Scharfe Antwort von Löw
Daher hatte sich Watzke in der vergangenen Woche vorsorglich schon mal öffentlichkeitswirksam zu Wort gemeldet und Löw in die Pflicht genommen, die Belastungen in den beiden Testspielen gerecht auf die zwei Lager zu verteilen. „Ich bin mir sicher, dass vor dem Topspiel gegen Bayern mit der gesamten Situation sensibel umgegangen wird. Deswegen gehen wir davon aus, dass beide Vereine gleich behandelt werden“, sagte Watzke stellvertretend für alle Dortmunder, die sich im Kreise der Nationalelf immer wieder mal benachteiligt oder ungerecht behandelt fühlen. Ungewohnt scharf hatte Löw sinngemäß geantwortet: Niemand darf mir sagen, was in den beiden Spielen passieren soll.
Es ist aber davon auszugehen, dass im Westen Deutschlands sehr genau beobachtet werden wird, wie die weitere Entwicklung ist. Nur sagen mag es keiner. „Ich weiß nicht, welche Beweggründe es gegeben hat, Lahm und Neuer nach Hause zu schicken. Und wir wissen noch gar nicht, wie die Belastungen am Dienstag tatsächlich verteilt werden“, sagt Michael Zorc dieser Zeitung: „Wir wollen jetzt kein Fass aufmachen.“
Aber die Dortmunder Macher werden gesehen haben, dass gegen Italien sechs Bayern in der Startformation standen, die Dortmunder Fraktion aber abgesehen von Mats Hummels erstmal auf der Bank saß. Und während nun Neuer und Lahm am Dienstagabend entspannt auf der Couch und einige ihrer Bayern-Kollegen auf der Reservebank sitzen werden, kündigte Löw verstärkte Dortmunder Einsatzminuten in Wembley an. Marcel Schmelzer wird von Beginn an links verteidigen, Marco Reus davor im Mittelfeld agieren, Torwart Roman Weidenfeller dürfte zu seinem Debüt im Deutschland-Trikot kommen. Auch Mittelfeldspieler Sven Bender hat gute Chancen, in der Startelf zu stehen.

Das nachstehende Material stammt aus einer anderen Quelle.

Fatty acid elongation
1. B-ketoacyl synthetase (palmitate, n-C16:0) (KAS8), EC 2.3.1.41, 2.3.1.85
   Acetyl-CoA + 20 H+ + 7 Malonyl CoA + 14 NADPH => 7 CO2 + 8 CoA + 6 H2O + Hexadecanoate (n-C16:0) + 14 NADP+  (cytosol)
   Genes: (k141_13_54 and k141_47_33) or (k141_13_54 and k141_23_83 and k141_44_57) or (k141_13_54 and k141_23_83 and k141_38_402 and k141_44_57 and k141_47_33)

Laminarine Metabolism
1. Laminaribiase (LMN2)
   H2O + Laminaribiose => 2 D-Glucose  (cytosol)
   Genes: k141_25_255 or k141_33_69

Lysine metabolism
1. Lysine racemase (LYSRC), EC 5.1.1.5, 5.1.1.9
   L-Lysine <=> D-Lysine  (cytosol)
   Genes: k141_33_41

Mannan Metabolism
1. Mannase (MANA2)
   H2O + Mannotriose (beta-1,4) => D-Mannose + Mannobiose (beta-1,4)  (cytosol)
   Genes: k141_12_17
2. Mannase (MANA1)
   H2O + Mannobiose (beta-1,4) => 2 D-Mannose  (cytosol)
   Genes: k141_12_17

Cofactor and Prosthetic Group Biosynthesis, Terpenoid backbone biosynthesis
1. 2-C-methyl-D-erythritol 4-phosphate cytidylyltransferase (MEPCT_1)
   2-C-methyl-D-erythritol 4-phosphate + CTP + H+ => 4-(cytidine 5'-diphospho)-2-C-methyl-D-erythritol + Diphosphate  (cytosol)
   Genes: k141_23_20

Inositol phosphate metabolism
1. Myo Inositol 1 phosphate synthase (MI1PS), EC 5.5.1.4
   D-Glucose 6-phosphate => 1D-myo-Inositol 1-phosphate  (cytosol)

Cofactor biosynthesis: Folate biosynthesis
1. 5, 10 methylenetetrahydrofolate reductase NADPH (MTHFR3_1), EC 1.5.1.20
   2 H+ + 5,10-Methylenetetrahydrofolate + NADPH => 5-Methyltetrahydrofolate + NADP+  (cytosol)
   Genes: k141_47_195 or k141_47_196

Other
1. Ammomnium proton dissociation (NH3c)
   H+ + Ammonia <=> Ammonium  (cytosol)
   Genes: spontaneous

Biomass and maintenance functions
1. Nucleoside-triphosphatase (ATP) (NTP1), EC 3.6.1.15, 3.6.1.3, 3.6.1.5, 3.6.1.8, 3.6.3.1, 3.6.3.10, 3.6.3.11, 3.6.3.12, 3.6.3.14, 3.6.3.15, 3.6.3.16, 3.6.3.17, 3.6.3.18, 3.6.3.19, 3.6.3.2, 3.6.3.20, 3.6.3.21, 3.6.3.22, 3.6.3.23, 3.6.3.24, 3.6.3.25, 3.6.3.26, 3.6.3.27, 3.6.3.28, 3.6.3.29, 3.6.3.3, 3.6.3.30, 3.6.3.31, 3.6.3.32, 3.6.3.33, 3.6.3.34, 3.6.3.35, 3.6.3.36, 3.6.3.37, 3.6.3.38, 3.6.3.39, 3.6.3.4, 3.6.3.40, 3.6.3.41, 3.6.3.42, 3.6.3.43, 3.6.3.44, 3.6.3.46, 3.6.3.47, 3.6.3.48, 3.6.3.49, 3.6.3.5, 3.6.3.50, 3.6.3.51, 3.6.3.52, 3.6.3.53, 3.6.3.54, 3.6.3.6, 3.6.3.7, 3.6.3.8, 3.6.3.9, 3.6.4.1, 3.6.4.10, 3.6.4.11, 3.6.4.12, 3.6.4.13, 3.6.4.2, 3.6.4.3, 3.6.4.4, 3.6.4.5, 3.6.4.6, 3.6.4.7, 3.6.4.8, 3.6.4.9
   ATP + H2O => ADP + H+ + Phosphate  (cytosol)
   Genes: k141_25_144 or k141_26_209
2. ATP maintenance requirement (ATPM), EC 3.6.1.15, 3.6.1.3, 3.6.1.5
   ATP + H2O => ADP + H+ + Phosphate  (cytosol)

Nitrite metabolism
1. NTRARz
   Nitrate + Reduced thioredoxin => H2O + Nitrite + Oxidized thioredoxin  (cytosol)
   Genes: k141_25_121

Ubiquinone and other terpenoid-quinone biosynthesis
1. R05611 (OPP)
   All-trans-Heptaprenyl diphosphate + Isopentenyl diphosphate => All-trans-Octaprenyl diphosphate + Diphosphate  (cytosol)

Vitamin B6 metabolism
1. P52O
   2-Oxoglutarate + Pyridoxamine 5'-phosphate => D-Glutamate + Pyridoxal 5'-phosphate  (cytosol)

Gluconeogenesis
1. Pyruvate dehydrogenase (lipoamide) (PDHa), EC 1.2.4.1
   H+ + Lipoamide + Pyruvate => S-Acetyldihydrolipoamide + CO2  (cytosol)
   Genes: k141_60_171
2. Pyruvate dehydrogenase (dihydrolipoamide) reversible (PDHbr), EC 2.3.1.12, 2.3.1.168
   S-Acetyldihydrolipoamide + CoA <=> Acetyl-CoA + Dihydrolipoamide  (cytosol)

Aromatic Compounds Degradation, Phenylacetyl CoA Catabolom
1. Phenethylamine pqq  oxidoreductase  deaminating (PEAMNO2pp)
   H2O + Phenethylamine + Pyrroloquinoline-quinone => Ammonium + Phenylacetaldehyde + Reduced pyrroloquinoline-quinone  (periplasm)

Vitamins and Cofactor Biosynthesis
1. Phosphopantothenate-cysteine ligase (PPNCL), EC 6.3.2.5
   D-4'-Phosphopantothenate + CTP + L-Cysteine => N-((R)-4-Phosphopantothenoyl)-L-cysteine + CDP + H+ + Phosphate  (cytosol)
   Genes: k141_25_393

CoA Biosynthesis
1. 4'-Phosphopantothenate:L-cysteine ligase (PPNCL3), EC 6.3.2.5
   D-4'-Phosphopantothenate + ATP + L-Cysteine => N-((R)-4-Phosphopantothenoyl)-L-cysteine + AMP + H+ + Diphosphate  (cytosol)
   Genes: k141_25_393

Translation
1. Pseudouridylate synthase (PSUDS)
   Alpha-D-Ribose 5-phosphate + Uracil => H2O + Pseudouridine 5 phosphate  (cytosol)
   Genes: k141_25_16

Spieler starten keine Diskussion
„Es geht darum, ob man die Pause am Freitag hat oder am Dienstag“, verdeutlicht Schmelzer. Macht das einen großen Unterschied? „Ich glaube, die Frage kann sich jeder selbst beantworten. Aber von uns Spielern wird es keine Diskussion geben. Ich denke, dass die ganze Debatte darüber im Vorfeld gar keinen Sinn macht. Es ist für jeden schön, in Wembley gegen England zu spielen. Was danach kommt, das interessiert halt auch erst danach.“ Ähnlich sieht es Sven Bender: „Ich bin sehr froh über jedes Länderspiel, über jede Minute, die ich spielen darf.“
Bei Neuer, Lahm und Özil ist das anders. „Der Philipp Lahm macht jedes Spiel und Mesut Özil war zuletzt krank. Die beiden wollte ich nicht unbedingt verheizen, sondern ihnen eine Pause geben“, begründet Löw die vorzeitige Abreise der Nationalspieler. „Das ist das vorletzte Spiel vor der Nominierung für die WM. Da möchte ich einigen Spielern die Möglichkeiten geben, über 90 Minuten zu zeigen, was sie drauf haben.“
Normalerweise freut man sich beim BVB darüber, wenn viele Dortmunder viele Spielanteile in der Nationalmannschaft bekommen. Das war ja zuletzt nicht immer der Fall. Aber dieses nahende Spiel gegen die großen Bayern ist in Dortmund eben alles andere als Normalität.